> **Exercise details**
Only the lines from the beginning of the data below through the line containing "Genes: TW10598_RS14750 or" belong in the response, each copied exactly.

> **Data under study**
136. glycerol-3-phosphate dehydrogenase (demethylmenaquinone-8), EC 1.1.99.5
   2-Demethylmenaquinone 8 + Glycerol 3-phosphate => 2-Demethylmenaquinol 8 + Dihydroxyacetone phosphate  (cytosol)
   Genes: TW10598_RS21395 or (TW10598_RS14745 and TW10598_RS14750)

137. glycerol 3 phosphate dehydrogenase FAD irreversible
   FAD + Glycerol 3-phosphate => Dihydroxyacetone phosphate + FADH2  (cytosol)
   Genes: TW10598_RS14750 or TW10598_RS21395 or TW10598_RS14745

138. Phosphatidylserine syntase (n-C14:0), EC 2.7.8.8
   CDP-1,2-ditetradecanoylglycerol + L-serine => CMP + H+ + phosphatidylserine (ditetradecanoyl, n-C14:0)  (cytosol)
   Genes: TW10598_RS16485

139. Phosphatidylserine decarboxylase (n-C14:0), EC 4.1.1.65
   H+ + phosphatidylserine (ditetradecanoyl, n-C14:0) => CO2 + phosphatidylethanolamine (ditetradecanoyl, n-C14:0)  (cytosol)
   Genes: TW10598_RS25760

140. 6-carboxyhexanoate-CoA ligase, EC 6.2.1.14
   ATP + CoA + Pimelate => AMP + Pimeloyl-CoA + Diphosphate  (cytosol)

141. diacylglycerol kinase (n-C12:0), EC 2.7.1.107
   1,2-Diacyl-sn-glycerol (didodecanoyl, n-C12:0) + ATP => ADP + H+ + 1,2-didodecanoyl-sn-glycerol 3-phosphate  (cytosol)
   Genes: TW10598_RS25090

142. diacylglycerol kinase (n-C14:0), EC 2.7.1.107
   1,2-Diacyl-sn-glycerol (ditetradecanoyl, n-C14:0) + ATP => ADP + H+ + 1,2-ditetradecanoyl-sn-glycerol 3-phosphate  (cytosol)
   Genes: TW10598_RS25090

143. diacylglycerol kinase (n-C14:1), EC 2.7.1.107
   1,2-Diacyl-sn-glycerol (ditetradec-7-enoyl, n-C14:1) + ATP => ADP + H+ + 1,2-ditetradec-7-enoyl-sn-glycerol 3-phosphate  (cytosol)
   Genes: TW10598_RS25090

144. diacylglycerol kinase (n-C16:0), EC 2.7.1.107
   1,2-Diacyl-sn-glycerol (dihexadecanoyl, n-C16:0) + ATP => ADP + H+ + 1,2-dihexadecanoyl-sn-glycerol 3-phosphate  (cytosol)
   Genes: TW10598_RS25090

145. diacylglycerol kinase (n-C16:1), EC 2.7.1.107
   1,2-Diacyl-sn-glycerol (dihexadec-9-enoyl, n-C16:1) + ATP => ADP + H+ + 1,2-dihexadec-9-enoyl-sn-glycerol 3-phosphate  (cytosol)
   Genes: TW10598_RS25090

146. diacylglycerol kinase (n-C18:0), EC 2.7.1.107
   1,2-Diacyl-sn-glycerol (dioctadecanoyl, n-C18:0) + ATP => ADP + H+ + 1,2-dioctadecanoyl-sn-glycerol 3-phosphate  (cytosol)
   Genes: TW10598_RS25090

147. diacylglycerol kinase (n-C18:1), EC 2.7.1.107
   1,2-Diacyl-sn-glycerol (dioctadec-11-enoyl, n-C18:1) + ATP => ADP + H+ + 1,2-dioctadec-11-enoyl-sn-glycerol 3-phosphate  (cytosol)
   Genes: TW10598_RS25090

148. Glycerophosphodiester Phosphodiesterase (Glycerophosphocholine), EC 3.1.4.2, 3.1.4.46
   sn-Glycero-3-phosphocholine + H2O => Choline + Glycerol 3-phosphate + H+  (cytosol)
   Genes: TW10598_RS21510 or TW10598_RS14735

149. anteisoheptadecanoyl-Diacylglycerol kinase, EC 2.7.1.107
   1,2-Dianteisoheptadecanoyl-sn-glycerol + ATP => ADP + H+ + 1,2-dianteisoheptadecanoyl-sn-glycerol 3-phosphate (14-methyl-hexadecanoyl, anteiso-C17)  (cytosol)
   Genes: TW10598_RS25090

150. anteisopentadecanoyl-Diacylglycerol kinase, EC 2.7.1.107
   1,2-Dianteisopentadecanoyl-sn-glycerol + ATP => ADP + H+ + 1,2-dianteisopentadecanoyl-sn-glycerol 3-phosphate (12-methyl-tetradecanoyl, anteiso-C15)  (cytosol)
   Genes: TW10598_RS25090

151. isoheptadecanoyl-Diacylglycerol kinase, EC 2.7.1.107
   1,2-Diisoheptadecanoyl-sn-glycerol + ATP => ADP + H+ + 1,2-diisoheptadecanoyl-sn-glycerol 3-phosphate (15-methyl-hexadecanoyl, iso-C17)  (cytosol)
   Genes: TW10598_RS25090

152. isohexadecanoyl-Diacylglycerol kinase, EC 2.7.1.107
   1,2-Diisohexadecanoyl-sn-glycerol + ATP => ADP + H+ + 1,2-diisohexadecanoyl-sn-glycerol 3-phosphate (14-methyl-pentadecanoyl, iso-C16)  (cytosol)
   Genes: TW10598_RS25090

153. isopentadecanoyl-Diacylglycerol kinase, EC 2.7.1.107
   1,2-Diisopentadecanoyl-sn-glycerol + ATP => ADP + H+ + 1,2-diisopentadecanoyl-sn-glycerol 3-phosphate (13-methyl-tetradecanoyl, iso-C15)  (cytosol)
   Genes: TW10598_RS25090

154. isotetradecanoyl-Diacylglycerol kinase, EC 2.7.1.107
   1,2-Diisotetradecanoyl-sn-glycerol + ATP => ADP + H+ + 1,2-diisotetradecanoyl-sn-glycerol 3-phosphate (12-methyl-tridecanoyl, iso-C14)  (cytosol)
   Genes: TW10598_RS25090

155. Lysophospholipase L1 (2-acylglycerophosphoethanolamine, n-C12:0), EC 3.1.1.5
   1-Acyl-sn-glycero-3-phosphoethanolamine (n-C12:0) + H2O => laurate + sn-Glycero-3-phosphoethanolamine + H+  (cytosol)
   Genes: TW10598_RS23920

156. Glycerophosphodiester phosphodiesterase (Glycerophosphoethanolamine), EC 3.1.4.46
   sn-Glycero-3-phosphoethanolamine + H2O => Ethanolamine + Glycerol 3-phosphate + H+  (cytosol)
   Genes: TW10598_RS21510 or TW10598_RS14735

157. Lysophospholipase L1 (2-acylglycerophosphoethanolamine, n-C14:0), EC 3.1.1.5
   1-Acyl-sn-glycero-3-phosphoethanolamine (n-C14:0) + H2O => sn-Glycero-3-phosphoethanolamine + H+ + tetradecanoate (n-C14:0)  (cytosol)
   Genes: TW10598_RS23920

158. Lysophospholipase L1 (2-acylglycerophosphoethanolamine, n-C14:1), EC 3.1.1.5
   1-Acyl-sn-glycero-3-phosphoethanolamine (n-C14:1) + H2O => sn-Glycero-3-phosphoethanolamine + H+ + tetradecenoate (n-C14:1)  (cytosol)
   Genes: TW10598_RS23920

159. Lysophospholipase L1 (2-acylglycerophosphoethanolamine, n-C16:0), EC 3.1.1.5
   1-Acyl-sn-glycero-3-phosphoethanolamine (n-C16:0) + H2O => sn-Glycero-3-phosphoethanolamine + H+ + Hexadecanoate (n-C16:0)  (cytosol)
   Genes: TW10598_RS23920

160. Lysophospholipase L1 (2-acylglycerophosphoethanolamine, n-C16:1), EC 3.1.1.5
   1-Acyl-sn-glycero-3-phosphoethanolamine (n-C16:1) + H2O => sn-Glycero-3-phosphoethanolamine + H+ + Hexadecenoate (n-C16:1)  (cytosol)
   Genes: TW10598_RS23920

161. Lysophospholipase L1 (2-acylglycerophosphoethanolamine, n-C18:0), EC 3.1.1.5
   1-Acyl-sn-glycero-3-phosphoethanolamine (n-C18:0) + H2O => sn-Glycero-3-phosphoethanolamine + H+ + octadecanoate (n-C18:0)  (cytosol)
   Genes: TW10598_RS23920

162. Lysophospholipase L1 (2-acylglycerophosphoethanolamine, n-C18:1), EC 3.1.1.5
   1-Acyl-sn-glycero-3-phosphoethanolamine (n-C18:1) + H2O => sn-Glycero-3-phosphoethanolamine + H+ + octadecenoate (n-C18:1)  (cytosol)
   Genes: TW10598_RS23920

163. Lysophospholipase L1 (2-acylglycerophosphoglycerol, n-C12:0), EC 3.1.1.5
   1-Acyl-sn-glycero-3-phosphoglycerol (n-C12:0) + H2O => laurate + Glycerophosphoglycerol + H+  (cytosol)
   Genes: TW10598_RS23920

164. Glycerophosphodiester phosphodiesterase (Glycerophosphoglycerol), EC 3.1.4.46
   Glycerophosphoglycerol + H2O => Glycerol 3-phosphate + Glycerol + H+  (cytosol)
   Genes: TW10598_RS21510 or TW10598_RS14735

165. Lysophospholipase L1 (2-acylglycerophosphoglycerol, n-C14:0), EC 3.1.1.5
   1-Acyl-sn-glycero-3-phosphoglycerol (n-C14:0) + H2O => Glycerophosphoglycerol + H+ + tetradecanoate (n-C14:0)  (cytosol)
   Genes: TW10598_RS23920

166. Lysophospholipase L1 (2-acylglycerophosphoglycerol, n-C14:1), EC 3.1.1.5
   1-Acyl-sn-glycero-3-phosphoglycerol (n-C14:1) + H2O => Glycerophosphoglycerol + H+ + tetradecenoate (n-C14:1)  (cytosol)
   Genes: TW10598_RS23920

> **Solution**
136. glycerol-3-phosphate dehydrogenase (demethylmenaquinone-8), EC 1.1.99.5
   2-Demethylmenaquinone 8 + Glycerol 3-phosphate => 2-Demethylmenaquinol 8 + Dihydroxyacetone phosphate  (cytosol)
   Genes: TW10598_RS21395 or (TW10598_RS14745 and TW10598_RS14750)

137. glycerol 3 phosphate dehydrogenase FAD irreversible
   FAD + Glycerol 3-phosphate => Dihydroxyacetone phosphate + FADH2  (cytosol)
   Genes: TW10598_RS14750 or TW10598_RS21395 or TW10598_RS14745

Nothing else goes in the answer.